Same problem with the vocals in "Armageddon". He sounds like he wants to emulate Gregg Lake on the hard side (while he is almost screaming). Not brilliant to say the least. The general mood of this song is rather ELP-esque I should say. Sound on this one is below average. The contrast with "Dawn In Vienna" is complete : a spacey and instrumental number featuring a nice acoustic guitar solo, played on a very quite background keyboards.

"Catch Me If You Can" also holds some Pendragon flavour but sound is again rather poor (but these were demo tapes of some sort, so I guess that it was as good as we could get them). Great keys but globally great middle instrumental part. Vocal being again, below par. "Melody" the well named is a nice song with a strong rock beat. Extremely poppish but featuring great keys. I have the impression so far that more place is left for the keys than for the guitar which will be the opposite in more traditional and later Pendragon releases.
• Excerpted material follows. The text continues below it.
Genes (922): HNRNPA3, ACOT7, S100A11, GPS1, SERPINB1, CD82, CUL4A, PSMB7, COMP, WARS1, MSN, NCKAP1L, RAN, RPL34, CXCR4, C1QBP, CAPZB, AP1G1, SDCBP, EPRS1, EML2, RPA2, HNRNPF, C16orf54, EIF3D, AMBP, PSMA7, CYRIB, FHL1, HINT1, PFDN5, RPLP2, C1QC, XPNPEP1, DPP4, EIF5, FEN1, CDKN2AIP, WDR48, COPB1, PRRC1, PLP2, GMPR2, HPX, VTN, UBE2I, RAC2, YWHAB, TF, AMDHD2, NDRG3, LGALS3BP, STIP1, UCHL3, NT5C2, SEC13, RPL4, MTPN, LTA4H, RPL22, RPS19, RACK1, MOB3A, GSR, HNRNPU, APOBEC3G, ACTR3, DNAJC2, CLIC1, APOBEC3C, AZGP1, C1QA, MACF1, AK2, SPN, QDPR, PSMA6, BAX, RRM2, GRHPR, RPL3, PTGES3, HSP90AB1, RPL18, COL6A1, VPS35, EIF5B, FASN, WDR12, TPT1, PLG, FNTA, RPL11, SEMA4D, DSTN, EIF3H, MACROH2A1, ADH5, TBCB, ALDOC, API5, TXN, NECAP2, CTSD, PAK2, ACTN4, SUGT1, CSRP1, SFPQ, SLC16A1, COPS3, A2M, RIOX2, MVP, PTPRC, PFAS, IFITM1, CD37, HNRNPA2B1, CALR, LAP3, DCPS, PPA2, CTSC, RPS24, HPR, PSME1, TRA2B, SSBP1, RAB8A, ECHDC1, ELP2, CS, RO60, FLNA, PPID, APCS, RPS16, SELPLG, C1QB, CAPZA2, RPL28, RAB1B, NIT2, PRPF19, TFG, AKR1B1, RPL23A, FKBP5, SRP68, SH3BGRL3, NUDC, SRGN, RCC2, SERPINC1, LYPLA1, PPP2R1A, ACP1, PBDC1, EFTUD2, NAP1L1, STX4, TUBB, PFN1, ATP6V1B2, CTSB, YWHAH, HNRNPH1, C9, PPIA, DIAPH1, LCK, ATP6V1A, PRKAR2A, ANXA3, CANX, EIF2S2, ITIH4, PTBP1, RAP2B, CCT7, HLA-DQA1, RARS1, COPB2, KARS1, ABHD14B, PARP1, FN1, HADH, VCL, EIF3B, FLOT1, LSP1, IDH1, PPP4C, TCP1, C3, SERPINF2, PSMD5, ACTR1A, RPS27A, HRG, EIF3G, NAA15, RPA1, PGM1, CPSF6, SH3BGRL, SEC31A, ORM1, GGCT, STMN1, SMS, CFH, PSME2, PRMT5, RPLP1, LSM2, CCT6A, ARPC2, RANBP2, RPL13, EIF2A, HNRNPD, RPL21, YKT6, ACAP2, LYPLA2, RPS12, SLC3A2, RPS25, LDHA, SNX2, STMN2, THBS1, ACO2, RPS7, RNF213, SNRPD1, DPP9, UROD, SF3B1, RPL19, IMPA1, GANAB, SMC3, LMNA, RPS17, TTN, MEMO1, THYN1, UBE2Z, GYG1, HLA-DPB1, PGLS, XPO1, SELL, DCXR, SNRPD3, TRAT1, LMNB1, CNBP, NUDT5, MDH1, RRAS2, LARP1, DCD, ETF1, EIF3K, NME1, VASP, HUWE1, RANBP1, PGM2, PPIB, PTPRCAP, DHPS, VBP1, PDS5B, CBR1, MCM6, RAP1GDS1, EIF3F, APOA1, RPL12, OXSR1, DRG1, CD81, TPM4, RRM1, EPS15, EEF1G, DNPH1, HLA-DRA, CWF19L1, ALDOA, SF3A1, CAPN2, PSMB1, ME2, CD3E, RPS28, MPI, OTUB1, TNPO3, DNPEP, GLRX3, SPOCK2, CUL5, SCFD1, TOP1, EIF6, XRCC6, STAT1, DDX39B, SIT1, CD5, RNASET2, COTL1, SLC7A5, LASP1, HP, P4HB, EML4, PAFAH1B2, PKM, LMAN2, EVL, AHSA1, PA2G4, A1BG, CCT2, HDAC1, TXNDC17, ARHGAP30, ITGB1, CKAP5, PSMB4, PACSIN2, PTPN6, CNDP2, PGD, HPCAL1, ARF3, RSU1, UBE2K, VCP, NHERF1, PSMB10, WDR77, PPA1, CCT8, SMC4, NAMPT, RPS20, SLK, PDCD6IP, FDPS, EIF2B1, PSMA2, MTAP, FNBP1, HLA-G, STRAP, CD2, TBC1D10B, NASP, PCBP1, PPP5C, ELAC2, UBE2M, SLC1A5, PSMB3, IQGAP2, RPA3, PLAA, RALB, SUB1, EIF4A1, FERMT3, CLU, KIF23, PLEC, GDI2, UBE2L3, PRDX1, CD44, TOP2A, EFHD2, FMNL1, PRDX2, KPNB1, RPL36, ADAM10, NOP56, RDX, PON1, POLR2H, FAM120A, DYNC1I2, G3BP1, ICAM1, GSTP1, AARS1, ENO1, RACGAP1, EIF4G1, GZMA, USP14, HSPBP1, XRCC5, KNG1, GLO1, RPS3A, PDAP1, HNRNPR, SF3B4, MYH9, ANXA4, PYCARD, NUMA1, ANP32A, HPRT1, CBX3, ITGA4, LCP2, MIF, APOE, CIRBP, ERO1A, CCT3, REEP5, S100A4, AP1B1, RPL14, MTREX, AHCY, EEF1B2, CARS1, SERPINA3, PABPC1, UBA1, APEH, GBP1, HSPA8, APOA2, ADRM1, SUPT16H, PPP1R7, F2, SEC23B, PRPF8, DDX24, SASH3, YWHAG, ADD1, RTCB, DPYSL2, VPS26A, IPO5, PPP1CC, UGP2, CASP6, FLOT2, PDCL3, MYL6, HSP90B1, ARF6, ACLY, NIBAN2, PURA, RAB10, EIF4A2, AHNAK, RPS13, PSMB6, RAB14, PSMG1, U2AF2, RTRAF, PAXX, IDI1, RPS15A, AGT, REXO2, RPS9, ANXA7, CRKL, MYH14, ABCF1, TPM3, APEX1, ACTN1, ADD3, NARS1, EIF3L, HNRNPAB, HLA-B, NUCLEOLIN, ACO1, APOB, CLTC, OLA1, KRT9, RAB7A, DBI, PNP, HSPH1, PSMA5, COPE, GPI, SNRNP200, CAPN1, NANS, ARPC3, UPF1, C6, TUBB8, CROCC, COPA, XPO7, CORO1C, FKBP4, XRN2, USP7, HNRNPH3, HLA-A, HSPD1, MCTS1, CCT5, SNRPF, KTN1, NAXE, PAPSS1, MDH2, FAH, COPS5, RPL10A, C1S, UTS2, ICAM3, RPS8, IFT25, OSTF1, RAP1A, MAP4K4, DDX6, RPL8, TPP2, TNFRSF8, CD47, CHD4, USP15, SKP1, CD3D, RPS11, PEBP1, ESD, KCNAB2, ADSS2, SEC24C, MAT2A, GART, RAB35, BSG, YWHAE, ABRAXAS2, H3C15, RPL7A, PPP1R12A, GC, C8B, AP2M1, ENO2, EIF3I, CAPG, NPLOC4, PRDX6, COPS4, HCFC1, SERPIND1, RBX1, CDC42, NDRG1, SLC2A1, AP2A1, CAPZA1, IL16, CD9, RAB1A, OGA, RPL7, CP, RPL35, ENOPH1, TES, USP39, IGSF8, TNPO1, EEF2, AGL, RHOA, SRI, BRCC3, RNH1, LRRFIP1, RCSD1, NAE1, SMC1A, SSB, ANXA1, PLCG1, RHOG, NAA10, CASP3, PSMA1, EIF4E, RPS23, RNPEP, CYCS, TSN, EIF3M, H1-5, CD8A, ABRACL, HK1, NUCB1, EZR, ANXA5, CMPK1, CFL1, SRP14, ARCN1, DDX21, PRDX5, PTPA, PCMT1, SLC16A3, CDC42SE2, NOP58, FTL, HNRNPM, CELF2, DDB1, YARS1, KIF5B, CLIP1, ANP32B, TKT, KHDRBS1, DDX39A, RPS18, CDC37, RPL24, CAT, AHSG, ARHGDIA, BIN1, BLMH, GSTO1, RBBP4, ACTL6A, S100A10, EIF2S1, UBR4, GDI1, PSME3, NUTF2, PSMD6, TFRC, ATP1A1, PARK7, GOT1, ABHD10, VIM, TPI1, HNRNPL, LCP1, SH2D1A, PRPS1, CAPNS1, PSMB2, DEF6, TXNL1, LMAN1, AP1M1, YWHAQ, SERPINA1, CPPED1, FLNB, SDHA, ICAM2, SERPING1, ACTR1B, PITPNB, IGFALS, KATNAL2, FAU, SRSF3, SYNCRIP, CSE1L, SNRPD2, KRT1, CBR3, GMPS, IMPDH2, CCT4, PSMA4, PDCD10, LANCL1, GAPDH, PRPSAP2, GNAI2, CD53, TBCA, UBA3, MVD, DHX15, ORM2, CFB, FUBP1, RASAL3, AP2B1, CUL2, EHD1, PHPT1, ARF1, RBBP7, CD4, NAP1L4, RPS4X, PDIA3, CUTA, DERA, H4C1, TAGLN2, G6PD, HSPA5, RRBP1, PGAM1, HNRNPK, ITIH2, KPNA3, DDX17, DKC1, TUBA4A, AP2A2, PDIA4, SERPINB6, RPL5, CSTF3, RPL15, PPAT, IPO7, GIMAP4, MAPK1, LDHB, WDR82, PGK1, GBP2, GNAI3, HEBP2, HNRNPDL, ISG20, EDF1, IL2RA, ITGB2, TALDO1, ALDH9A1, SRM, LMNB2, C4B, SRRT, HLA-DRB1, ARPC1B, GNB1, RPS2, RPL10, SPTAN1, TTR, TGFB1, ILF2, ITGAL, SSRP1, EPB41, RPL31, HARS1, WDR1, MCM3, STXBP2, EIF3A, TPR, TARS1, PSMA3, TIGAR, FABP5, IQGAP1, CBFB, RPSA, DENR, EEF1D, RBM39, CNN2, CAND1, PREP, USO1, ACTR2, TWF2, CACYBP, TLN1, THOP1, S100A6, MYO1G, RPS6, PAFAH1B1, ATP1B3, CHORDC1, PSAT1, APP, FARSA, CSTB, NACA, MTA2, DBNL, PFDN2, STOM, PPP6R1, ITIH1, PSMD1, VNN1, GMFG, MAPRE1, CTSW, PDIA6, B2M, PAG1, H3-7, YWHAZ, CD58, U2SURP, PRDX3, FYB1, RPL6, HLA-C, RANGAP1, SNRPE, BIN2, PSMB9, AP3D1, XPOT, SLC1A4, AFDN, C5, CD48, NIF3L1, DHX9, ADA, ANXA6, DCTN2, AKR1A1, PPP1CA, BUB3, GLOD4, RAB8B, RPL27, RPS3, SNRPA1, SOD2, HCLS1, LSM6, ADSL, NPM1, HMGB2, RPL9, ELOC, SF3B3, SPTBN1, RPS14, NRAS, FBLN1, ARHGDIB, SND1, CAB39, ITGB7, LGALS1, MAP2K1, ILF3, SMU1, VARS1, FTH1, ALDH16A1, ACAT2, SERPINB9, ARPC5, DPP3, LGALS3, COPS2, GLIPR2, LBR, HSP90AA1, STK10, OXCT1, RPL35A, RPS5, CORO1A, GRB2, ATP6V1H, HSPA4, CAP1, SF3A3, PAICS, GZMB, GSN, QNG1, PCNA, C1R, RAE1, TUBA1B, RPL32, C4BPA, MYG1, ASNS
Column: JEX2-2-e74-s003.xlsx-enriched_above_threshold-UC

Genes (671): RAB1A, GNB1, ANXA11, FERMT3, STOM, ITIH1, CFL1, ARF4, HNRNPD, PAG1, PGK1, APOA2, PRPS2, NUTF2, GMFG, KIF5B, PABPC1, ELMO1, STIP1, RAB1B, PTPRJ, ACTN1, CYFIP2, XPO7, XRCC5, COPB2, PSMD7, FASN, ELP1, SFN, PGAM1, ATP1A1, GNA15, CALML5, AMBP, RAB8B, EMB, SRM, PECAM1, SLC29A1, MCM3, RUVBL1, RPLP2, RPS3, NAPA, SELL, PSMD6, CAPN1, ACTR2, TRADD, LMNB1, SPTBN1, STX11, PCBP1, THEMIS, PRDX1, DSC1, UBA1, PPIA, RDX, PPP2R1A, EEF2, COPB1, STRAP, GSTP1, PSMC5, GSN, PPP1R18, PLCG1, HLA-G, B2M, EHD4, TF, ICOS, MAP4K4, GZMB, APRT, RBBP7, ABCE1, RUVBL2, F2, YWHAQ, XPOT, TWF2, LDHB, MCM6, MCM5, ENTPD1, DYNC1I2, ENO1, GSTO1, MYL6, CD3G, SRRT, DOK2, IGSF8, PRPF4, THBS4, STK26, SLK, PRMT5, EHD1, CD37, DBNL, ITGA5, DIAPH1, SMC2, EIF3L, CCT4, PSMD12, IMPDH2, SPTAN1, ARRDC1, GNL1, RAC2, TPI1, AHCY, CD48, PCNA, STMN1, USP9X, FLOT2, GMPPB, ALDOC, GNA13, HDAC1, SNRNP200, DDX39B, ANXA5, PYGB, PSMA1, HCLS1, PSMD1, EIF3D, C1R, MSN, PSMA5, UBA6, MRI1, CROCC, CD6, PLXNB2, EIF3K, SLC16A1, GNAI2, CD9, PSMD5, CS, VCP, DNAJA2, GFUS, TPM3, TPM4, ATP1B3, CAP1, EIF2S1, NAA10, TAGLN2, HSPA4, NBEAL2, CD46, PSMB3, GBP5, SHMT1, RHOA, HNRNPU, ROCK1, DCK, PDCD6IP, SLC1A5, CD3E, ACTR3, PRPF19, NPM1, TALDO1, GRB2, SAMHD1, SERPINA1, ACAP1, PTGES3, MYADM, RACK1, SF3B1, PRKDC, ANXA7, TBC1D10C, HLA-DPA1, ALDOA, PSMD11, C5, YWHAE, CLU, NUMA1, GNAI3, COPA, YWHAG, PRPF8, YWHAH, RAP2B, LRRFIP1, C1QB, CAND1, SNU13, AHNAK, EFTUD2, ACTL6A, DDX5, ACTR1A, C4BPA, ANXA4, ICAM2, TRIM28, FAS, RPA1, ICAM3, PRDX6, RRAS2, NRAS, PCMT1, GBP1, PSMD14, NDRG3, ZAP70, LASP1, MYH9, ATP5F1B, C4B, ARPC3, CPNE3, ENO2, ITGAM, CCT5, BSG, CD59, STK4, PSMC4, EIF4A1, CP, GNB2, PSMA3, ADK, PRMT1, MYO1C, XRN2, ARHGEF1, ADA, DPYSL2, DOCK10, CORO1A, TUBA4A, PSMD3, ACLY, DDX17, AARS1, CCT6A, ITGAL, DCD, KLC1, CXCR4, PHGDH, MTHFD1, SNRPD3, SMC4, RAB35, S1PR4, RPL30, GDI2, MVP, CSE1L, VARS1, ARF6, WDR82, VRK1, CD53, IQGAP1, SNRPD1, EVI2B, CALR, ARF1, PFKP, SLC7A5, CCT2, CNP, RAB11FIP1, RPL5, SLC44A2, CD74, POLR2A, NAA15, SLC16A3, UGP2, BST2, HSP90AB1, CTPS1, HNRNPK, CLIC1, PSMB1, PSMB10, DNM2, RNH1, DHX15, MCM7, RGS19, TUBB8, CD99, PPP1R12A, PPP1CB, GMPS, TCP1, CD44, PTPRC, EIF6, VPS29, PTPN1, PKM, RASA2, SF3A1, G6PD, CD47, EEF1D, SCAMP3, TARS1, SPN, ATP2B4, CLDND1, ARF5, PEBP1, USP14, EPRS1, GLIPR2, PFN1, HSPH1, PLG, NONO, SNRPD2, HP, LCK, RPL12, TPR, NT5E, LDHA, PTPRCAP, CAD, NCBP1, AHSG, HPRT1, GFPT1, PSMA6, VPS35, SKIC8, CD2, KRT1, CDC42SE2, PPP1CA, HLA-C, MCM2, CAPZA2, TNIK, TLN1, IL16, ITGA4, IFI16, PSMD13, PARK7, HLA-DQA1, LCP1, ESD, XRCC6, EFR3A, INPP5D, ACOT7, CBR1, WASF2, GAPDH, ALDH9A1, CD5, DPP4, RARS1, EIF3A, S100A10, RFTN1, UPF1, ZC3HAV1, CD81, IQGAP2, SH3BGRL3, RAP1A, IARS1, MYO1F, RPA2, H4C1, SNRPE, KIF21A, TXN, PSMB9, ADAM10, CSK, CFB, COPS4, SLAMF6, ARPC5, SND1, HPX, SNRPA1, TNFAIP8, EIF3F, MOB3A, DOCK8, FN3KRP, ADH5, NOP58, TUBAL3, S100A6, TNFRSF1B, WARS1, ARPC2, RAN, PPP2R2A, RALB, CAPZB, EPB41, CCT7, HSPA8, CLTC, ESYT1, MINK1, UMPS, TNFAIP3, ACTN4, ATIC, CCT3, FMNL1, ITGB1, SMARCD2, APOE, CAPZA1, GC, RPSA, S100A4, SERPINB9, NCOR2, RAB14, MYO1G, ITGB7, WDR1, MAP2K1, PSMA4, LGALS3BP, SNAP23, TTLL12, GART, GPI, SAMD9, HNRNPL, DNM1L, RAB7A, SLC38A1, SLAMF1, EIF3H, UBA2, SIT1, C3, TUBB, GNAS, LAT, RPS9, C16orf54, SF3B3, HK2, TCAF2, HLA-B, LIME1, ARHGDIA, ARHGAP30, PLP2, CDC42, PPP1R7, LAP3, OTUB1, S100A11, NANS, PSMD2, GLO1, H3C15, STXBP3, DSG1, TMC6, MDH1, VASP, BUB3, ITGB2, STX4, KHDRBS1, RAB10, C1QC, APOB, EIF3B, ANXA6, SERPINA3, NHERF1, AP2B1, KTN1, EEF1B2, RCC1, RPLP1, HLA-DQB1, TUBA1B, NAP1L1, COL6A1, PA2G4, CCT8, EML4, G3BP1, ILK, EEF1G, CAPG, TPT1, PON1, NAMPT, A1BG, RASAL3, PSMC2, RAP1B, PPA1, STK10, SREBF2, NIBAN1, CD226, DSP, MTREX, PNP, TMC8, LSP1, FEN1, KRT9, DYNC1LI1, GRK2, FN1, CD7, C9, SLC3A2, PRDX2, COTL1, STAT1, LARS1, RRM1, PSME1, PSMA2, DOCK11, RBBP4, UTRN, NCKAP1L, RNF213, ARPC1B, TRAPPC9, COPG1, KCNAB2, VTN, CASP14, COPE, UBR4, SNTB1, RPS2, TRIM23, STXBP2, STK24, XPO1, MCM4, DYNC1H1, EIF3M, SLC2A1, SEC23B, PSME2, RHOF, NDRG1, CIB1, CAB39, PSMC6, DOCK2, EIF3E, SPOCK2, HLA-DRA, VIM, FLOT1, A2M, CD38, MIF, PIK3CD, DHX9, RIPOR2, CYRIB, CD3D, CD4, PPP6C, NIBAN2, SLC1A4, DDX6, GNG2, YWHAB, HLA-DRB1, SDCBP, FARSB, HPR, TPP2, ICAM1, ARHGDIB, MTA2, ANXA1, HMGCS1, TFRC, KARS1, PAICS, EIF4A3, SERPIND1, ITIH4, KPNB1, CNN2, HSP90AA1, FLNA, TKT, CD8A, PSMD8, PSMB4, DIP2B, DARS1, SELPLG, ITIH2, PFKL, OSTF1, NARS1, PTMA, PTPN6, CPNE1, SHMT2, PDCD10, EVL, ACSL4, FLII, PDCD6, TBC1D10A, ARCN1, CD247, APOA1, PSMA7, PLEC, EIF3I, MYH14, RAB8A, TOP2A, HLA-A, ASNS, CD82, OLA1, YWHAZ, CLIC3, RHOG, RTCB, IFITM1, RPS27A, LGALS1, TSPAN14, HAT1, JUP, FARSA, LSR, RECQL, EZR, TRAT1, PSMB2, IPO7, DEF6
Column: JEX2-2-e74-s003.xlsx-enriched_above_threshold-LC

The long live song "Stan & Ollie" is not too bad either. A very good intro, a bit hard. This track again offers some similarities with ELP. The last part (over three minutes), will be dedicated to the band presentation.

Let's face the truth, this is Pendragon's prehistory. Vocals are rather poor almost all the way through. The emotion that we'll get in later releases (especially starting with "The World") is not there yet. Nick's guitar is more rhythmic than leading. Some poor moments as well like : "Dead Stop", "Déjà Vue" and "Is This Life".

The jazzy "Dream Of Tomorrow" is more sophisticated, with more complex structure than even a later Pendragon song which, we know that, are rather straight-forward. One of the good discoveries on "Once Upon, Volume One". "Eye For an Eye" also holds a lot of the later Pendragon. A prog/pop song with a catchy chorus.

This album is for fans only who are willing how could the ancestor of Pendragon sound like, but you should not start with this Pendragon release if you would like to discover this nice band (their wonderful trilogy "The World", "The Window Of Life" and of course "The Masquerade Overture" are all there to please you).